The Growing Puerto Rico Statehood Rights Movement


But the House Democrats are preparing another push for a referendum on Puerto Rico statehood. Michael Barone gives the case against, which strikes me as more procedural than actual, in that his argument is most Puerto Ricans do not want to be a state, which, if true, ought to make it a non-issue. But the House Democratic bill pushes for a referendum, and it’s unclear to me what margin Barone would accept. I think he and I would probably agree that something such as statehood out to be ratified by a 2/3s, rather than bare, majority. I can get down with that.

The Washington Times argues that the Democrats are trying to stack the deck in favor of statehood, which is probably true. However, their main argument against statehood appears to be that Puerto Rico is not a predominately English speaking country. Which always strikes me, in this context, as a non-sequitur . At least in this case, the Times actually makes something of an argument as to why that would be bad (most seem to just drop it in there as a dog whistle):

From the standpoint of the rest of us mainlanders, major problems present themselves. Most important, Puerto Rico does not consider English its sole official language of government, and islanders predominantly speak Spanish. No non-official-English state has ever joined the union, and for good reason. As Canada’s experience shows, official bilingualism almost inevitably leads to discord and balkanization.

Except I don’t think that’s really true, and certainly not inevitably so. I think that the fact that Puerto Rico is very much its own country and culture would make assimilation into the state system problematic, but the fact that most of its citizens primarily speak Spanish doesn’t strike me as a disqualifier so much as a practical difficulty, on par with, say, the farness of Hawaii or the cut-offed-ness of Alaska.

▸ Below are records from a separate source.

One subsystem of KBase model GCF_000010505.1, a genome-scale metabolic model of Porphyromonas gingivalis ATCC 33277: 6 reactions and 3 genes.
The model file names no subsystems; reactions are grouped by the subsystem or pathway that their identifiers have in BiGG, VMH, KEGG or MetaCyc.

1. UDPglucose 4-epimerase, EC 5.1.3.2
   UDP-glucose <-> UDP-galactose  (cytosol)
   Genes: galE [PGN_RS07685]

2. a-galactosidase (stachyose), EC 3.2.1.22
   H2O + Stachyose -> Galactose + Melitose  (cytosol)
   Genes: PGN_RS09620

3. melibiose galactohydrolase, EC 3.2.1.22
   H2O + Melibiose <-> D-Glucose + Galactose  (cytosol)
   Genes: PGN_RS09620

4. ATP:D-galactose 1-phosphotransferase, EC 2.7.1.6
   ATP + Galactose <-> ADP + H+ + D-Galactose 1-phosphate  (cytosol)
   Genes: galK [PGN_RS02315]

5. Raffinose galactohydrolase, EC 3.2.1.22
   H2O + Melitose -> Sucrose + Galactose  (cytosol)
   Genes: PGN_RS09620

6. rxn03838, EC 3.2.1.22
   H2O + Manninotriose -> Galactose + Melibiose  (cytosol)
   Genes: PGN_RS09620

Genes: galE, PGN_RS09620, galK

Subsystem: Galactose metabolism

Anyway, I’m still fine with PR statehood should a pretty good referendum system be implemented and passed, although like Barone, I don’t know that most Puerto Ricans want statehood anyway. A higher priority to me is D.C. statehood. That over half a million East Coast residents get no say in their local or national government is beyond insane—I still have no idea how the Supreme Court doesn’t step in and force a solution (still my favorite—technically folding the non-government parts of D.C. into Maryland).